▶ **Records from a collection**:
# # # #

One subsystem of AGORA2 Bifidobacterium animalis subsp lactis HN019, a genome-scale metabolic model of Bifidobacterium animalis subsp lactis HN019, version 2.01: 7 reactions and 13 genes.

- 2 ATP + L-glutamine + H2O + Bicarbonate => 2 ADP + Carbamoyl phosphate + L-glutamate + 2 H+ + phosphate in the cytosol. Carbamoyl-Phosphate Synthase (Glutamine-Hydrolysing) (EC 6.3.5.5), encoded by 486409.3.1267_4.peg or 486409.3.1268_1.peg.
- L-aspartate + Carbamoyl phosphate => N-Carbamoyl-L-aspartate + H+ + phosphate in the cytosol. aspartate carbamoyltransferase (EC 2.1.3.2), encoded by 486409.3.248_5.peg.
- (S)-dihydroorotate + H2O <=> N-Carbamoyl-L-aspartate + H+ in the cytosol. Dihydroorotase (EC 3.5.2.3), encoded by 486409.3.250_6.peg.
- ATP + L-glutamine + H2O + UTP => ADP + CTP + L-glutamate + 2 H+ + phosphate in the cytosol. CTP Synthase (Glutamine) (EC 6.3.4.2), encoded by 486409.3.208_19.peg.
- Orotate + 5-Phospho-alpha-D-ribose 1-diphosphate => Orotidine 5-phosphate + Diphosphate in the cytosol. Orotidine-5-phosphate pyrophosphate phosphoribosyltransferase (EC 2.4.2.10), encoded by 486409.3.254_13.peg.
- H+ + Orotidine 5-phosphate => CO2 + UMP in the cytosol. Orotidine-5-Phosphate Decarboxylase (EC 4.1.1.23), encoded by 486409.3.1269_14.peg or 486409.3.251_14.peg.
- alpha-D-Ribose 5-phosphate + uracil <=> H2O + Pseudouridine 5-phosphate in the cytosol. yUMP synthetase (EC 4.2.1.70), encoded by (BIFLAC_RS03240 and (WP_012619707.1 or BIFLAC_RS03210)) or (unknown gene and BIFLAC_RS05315 and unknown genes and BIFLAC_RS01585).

Genes: 486409.3.248_5.peg, 486409.3.1267_4.peg, 486409.3.1268_1.peg, 486409.3.208_19.peg, 486409.3.250_6.peg, 486409.3.1269_14.peg, 486409.3.251_14.peg, 486409.3.254_13.peg, BIFLAC_RS03240, WP_012619707.1, BIFLAC_RS03210, BIFLAC_RS05315, BIFLAC_RS01585

Subsystem: Pyrimidine synthesis
[Further reactions]
  UDP-N-acetyl-alpha-D-glucosamine => UDP-2-acetamido-2,6-dideoxy-beta-L-arabino-hexos-4-ulose. UDP-N-acetyl-alpha-D-glucosamine <=> UDP-2-acetamido-2,6-dideoxy-beta-L-arabino-hexos-4-ulose + H2O (R09697, EC 4.2.1.115). Catalysed by UDP-N-acetylglucosamine 4,6-dehydratase: pseB (TSH58p_18070).
  CDP-3,6-dideoxy-D-glucose <=> CDP-3,6-dideoxy-D-mannose (R04266, EC 5.1.3.10). Catalysed by CDP-paratose 2-epimerase: TSH58p_02840, TSH58p_02855, TSH58p_18140, TSH58p_18145.
  dTDP-4-oxo-6-deoxy-D-glucose => dTDP-4-amino-4,6-dideoxy-D-galactose. dTDP-4-amino-4,6-dideoxy-D-galactose + 2-Oxoglutarate <=> dTDP-4-oxo-6-deoxy-D-glucose + L-Glutamate (R04438, EC 2.6.1.59). Catalysed by dTDP-4-amino-4,6-dideoxygalactose transaminase: TSH58p_02795.
  UDP-glucuronate => UDP-D-xylose. UDP-glucuronate <=> UDP-D-xylose + CO2 (R01384, EC 4.1.1.35). Catalysed by UDP-glucuronate decarboxylase: TSH58p_02830, TSH58p_17900.
  GDP-4-dehydro-6-deoxy-D-mannose => GDP-L-fucose. GDP-L-fucose + NADP+ <=> GDP-4-dehydro-6-deoxy-D-mannose + NADPH + H+ (R05692, EC 1.1.1.271). Catalysed by GDP-L-fucose synthase: TSH58p_13010, TSH58p_18410.
  UDP-N-acetyl-D-mannosamine => UDP-N-acetyl-D-mannosaminouronate. UDP-N-acetyl-D-mannosamine + 2 NAD+ + H2O <=> UDP-N-acetyl-D-mannosaminouronate + 2 NADH + 2 H+ (R03317, EC 1.1.1.336). Catalysed by UDP-N-acetyl-D-mannosaminuronic acid dehydrogenase: TSH58p_13020.
  D-Glucose 1-phosphate => ADP-glucose. ATP + D-Glucose 1-phosphate <=> Diphosphate + ADP-glucose (R00948, EC 2.7.7.27). Catalysed by glucose-1-phosphate adenylyltransferase: glgC (TSH58p_11965).
  alpha-D-Glucose 6-phosphate <=> D-Fructose 6-phosphate (R13199, EC 5.3.1.9). Catalysed by glucose-6-phosphate isomerase: TSH58p_08185.
  UDP-L-arabinose <=> UDP-L-arabinofuranose (R09009, EC 5.4.99.9). Catalysed by UDP-galactopyranose mutase: glf.
  N-Acetyl-D-glucosamine => N-Acetyl-alpha-D-glucosamine 1-phosphate. N-Acetyl-D-glucosamine + ATP <=> N-Acetyl-alpha-D-glucosamine 1-phosphate + ADP (R08968, EC 2.7.1.162, 2.7.1.-). Catalysed by N-acetylmuramate 1-kinase: TSH58p_12235.
  D-Fructose => D-Fructose 6-phosphate. ATP + D-Fructose <=> ADP + D-Fructose 6-phosphate (R00760, EC 2.7.1.4). Catalysed by fructokinase: TSH58p_04840, TSH58p_14975.

[Modules complete in this genome]
  ADP-LDmanHep biosynthesis, sedoheptulose-7P => ADP-LDmanHep (M00064)
  UDP-Glc biosynthesis, Glc => UDP-Glc (M00549)
  dTDP-L-Rha biosynthesis, Glc-1P => dTDP-L-Rha (M00793)
  UDP-GlcNAc biosynthesis, prokaryotes, Fru-6P => UDP-GlcNAc (M00909)
  UDP-MurNAc biosynthesis, Fru-6P => UDP-MurNAc (M00995)
  GDP-L-Fuc biosynthesis, GDP-Man => GDP-L-Fuc (M01016)
  UDP-GlcA/GalA biosynthesis, UDP-Glc => UDP-GlcA => UDP-GalA (M00999)
  GDP-D-Rha4N biosynthesis, Fru-6P => GDP-D-Rha4N (M01006)
  UDP-Galf biosynthesis, UDP-Glc => UDP-Galf (M01004)
  GDP-Man biosynthesis, Fru-6P => GDP-Man (M01000)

# # # #

▶ **DIRECTIONS FOR THIS TASK**: The lines above starting at the one that contains "- Orotate +" and ending at the one that contains "[Further reactions]" must be transcribed exactly, and no other lines may appear.

▶ **EXPECTED ANSWER**:
- Orotate + 5-Phospho-alpha-D-ribose 1-diphosphate => Orotidine 5-phosphate + Diphosphate in the cytosol. Orotidine-5-phosphate pyrophosphate phosphoribosyltransferase (EC 2.4.2.10), encoded by 486409.3.254_13.peg.
- H+ + Orotidine 5-phosphate => CO2 + UMP in the cytosol. Orotidine-5-Phosphate Decarboxylase (EC 4.1.1.23), encoded by 486409.3.1269_14.peg or 486409.3.251_14.peg.
- alpha-D-Ribose 5-phosphate + uracil <=> H2O + Pseudouridine 5-phosphate in the cytosol. yUMP synthetase (EC 4.2.1.70), encoded by (BIFLAC_RS03240 and (WP_012619707.1 or BIFLAC_RS03210)) or (unknown gene and BIFLAC_RS05315 and unknown genes and BIFLAC_RS01585).

Genes: 486409.3.248_5.peg, 486409.3.1267_4.peg, 486409.3.1268_1.peg, 486409.3.208_19.peg, 486409.3.250_6.peg, 486409.3.1269_14.peg, 486409.3.251_14.peg, 486409.3.254_13.peg, BIFLAC_RS03240, WP_012619707.1, BIFLAC_RS03210, BIFLAC_RS05315, BIFLAC_RS01585

Subsystem: Pyrimidine synthesis
[Further reactions]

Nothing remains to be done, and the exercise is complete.